Organism: Pedobacter miscanthi. Proteins placed by automatic annotation (unreviewed entries).

Sub-pathway: 2-oxobutanoate from L-threonine
Step 1 of 1: threonine ammonia-lyase (EC 4.3.1.19). Genes: ilvA (DRW42_21590, A0A366KNZ0)
  L-threonine = 2-oxobutanoate + NH4(+) [RHEA:22108]

Sub-pathway: L-isoleucine from 2-oxobutanoate
Step 1 of 4: acetolactate synthase (EC 2.2.1.6). Genes: ilvB (DRW42_21645, A0A366KNY1), ilvN (DRW42_21640, A0A366KP00)
  2 pyruvate + H(+) = (2S)-2-acetolactate + CO2 [RHEA:25249]
Step 2 of 4: ketol-acid reductoisomerase (NADP(+)) (EC 1.1.1.86); ketol-acid reductoisomerase [NAD(P)(+)] (EC 1.1.1.383). Genes: ilvC (DRW42_21625, A0A366KQ33)
  (2R)-2,3-dihydroxy-3-methylbutanoate + NADP(+) = (2S)-2-acetolactate + NADPH + H(+) [RHEA:22068]
  (2R,3R)-2,3-dihydroxy-3-methylpentanoate + NADP(+) = (S)-2-ethyl-2-hydroxy-3-oxobutanoate + NADPH + H(+) [RHEA:13493]
Step 3 of 4: dihydroxy-acid dehydratase (EC 4.2.1.9). Genes: ilvD (DRW42_21655, A0A366KQF6)
  (2R)-2,3-dihydroxy-3-methylbutanoate = 3-methyl-2-oxobutanoate + H2O [RHEA:24809]
  (2R,3R)-2,3-dihydroxy-3-methylpentanoate = (S)-3-methyl-2-oxopentanoate + H2O [RHEA:27694]
Step 4 of 4: branched-chain-amino-acid transaminase (EC 2.6.1.42). Genes: ilvE (DRW42_21665, A0A366KP12)
  L-leucine + 2-oxoglutarate = 4-methyl-2-oxopentanoate + L-glutamate [RHEA:18321]
  L-valine + 2-oxoglutarate = 3-methyl-2-oxobutanoate + L-glutamate [RHEA:24813]
  L-isoleucine + 2-oxoglutarate = (S)-3-methyl-2-oxopentanoate + L-glutamate [RHEA:24801]
Step 4 of 4: branched-chain-amino-acid transaminase (EC 2.6.1.42). Genes: DRW42_12235 (A0A366KZF0)
  L-isoleucine + 2-oxoglutarate = (S)-3-methyl-2-oxopentanoate + L-glutamate [RHEA:24801]
  L-leucine + 2-oxoglutarate = 4-methyl-2-oxopentanoate + L-glutamate [RHEA:18321]
  L-valine + 2-oxoglutarate = 3-methyl-2-oxobutanoate + L-glutamate [RHEA:24813]

Pathway: L-isoleucine biosynthesis (amino-acid biosynthesis) in Pedobacter miscanthi.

§ §

An exact copy of the lines from the one containing "L-threonine = 2-oxobutanoate" through the end of the entries is required, and nothing beyond them.

Result for this exercise:
  L-threonine = 2-oxobutanoate + NH4(+) [RHEA:22108]

Sub-pathway: L-isoleucine from 2-oxobutanoate
Step 1 of 4: acetolactate synthase (EC 2.2.1.6). Genes: ilvB (DRW42_21645, A0A366KNY1), ilvN (DRW42_21640, A0A366KP00)
  2 pyruvate + H(+) = (2S)-2-acetolactate + CO2 [RHEA:25249]
Step 2 of 4: ketol-acid reductoisomerase (NADP(+)) (EC 1.1.1.86); ketol-acid reductoisomerase [NAD(P)(+)] (EC 1.1.1.383). Genes: ilvC (DRW42_21625, A0A366KQ33)
  (2R)-2,3-dihydroxy-3-methylbutanoate + NADP(+) = (2S)-2-acetolactate + NADPH + H(+) [RHEA:22068]
  (2R,3R)-2,3-dihydroxy-3-methylpentanoate + NADP(+) = (S)-2-ethyl-2-hydroxy-3-oxobutanoate + NADPH + H(+) [RHEA:13493]
Step 3 of 4: dihydroxy-acid dehydratase (EC 4.2.1.9). Genes: ilvD (DRW42_21655, A0A366KQF6)
  (2R)-2,3-dihydroxy-3-methylbutanoate = 3-methyl-2-oxobutanoate + H2O [RHEA:24809]
  (2R,3R)-2,3-dihydroxy-3-methylpentanoate = (S)-3-methyl-2-oxopentanoate + H2O [RHEA:27694]
Step 4 of 4: branched-chain-amino-acid transaminase (EC 2.6.1.42). Genes: ilvE (DRW42_21665, A0A366KP12)
  L-leucine + 2-oxoglutarate = 4-methyl-2-oxopentanoate + L-glutamate [RHEA:18321]
  L-valine + 2-oxoglutarate = 3-methyl-2-oxobutanoate + L-glutamate [RHEA:24813]
  L-isoleucine + 2-oxoglutarate = (S)-3-methyl-2-oxopentanoate + L-glutamate [RHEA:24801]
Step 4 of 4: branched-chain-amino-acid transaminase (EC 2.6.1.42). Genes: DRW42_12235 (A0A366KZF0)
  L-isoleucine + 2-oxoglutarate = (S)-3-methyl-2-oxopentanoate + L-glutamate [RHEA:24801]
  L-leucine + 2-oxoglutarate = 4-methyl-2-oxopentanoate + L-glutamate [RHEA:18321]
  L-valine + 2-oxoglutarate = 3-methyl-2-oxobutanoate + L-glutamate [RHEA:24813]

Pathway: L-isoleucine biosynthesis (amino-acid biosynthesis) in Pedobacter miscanthi.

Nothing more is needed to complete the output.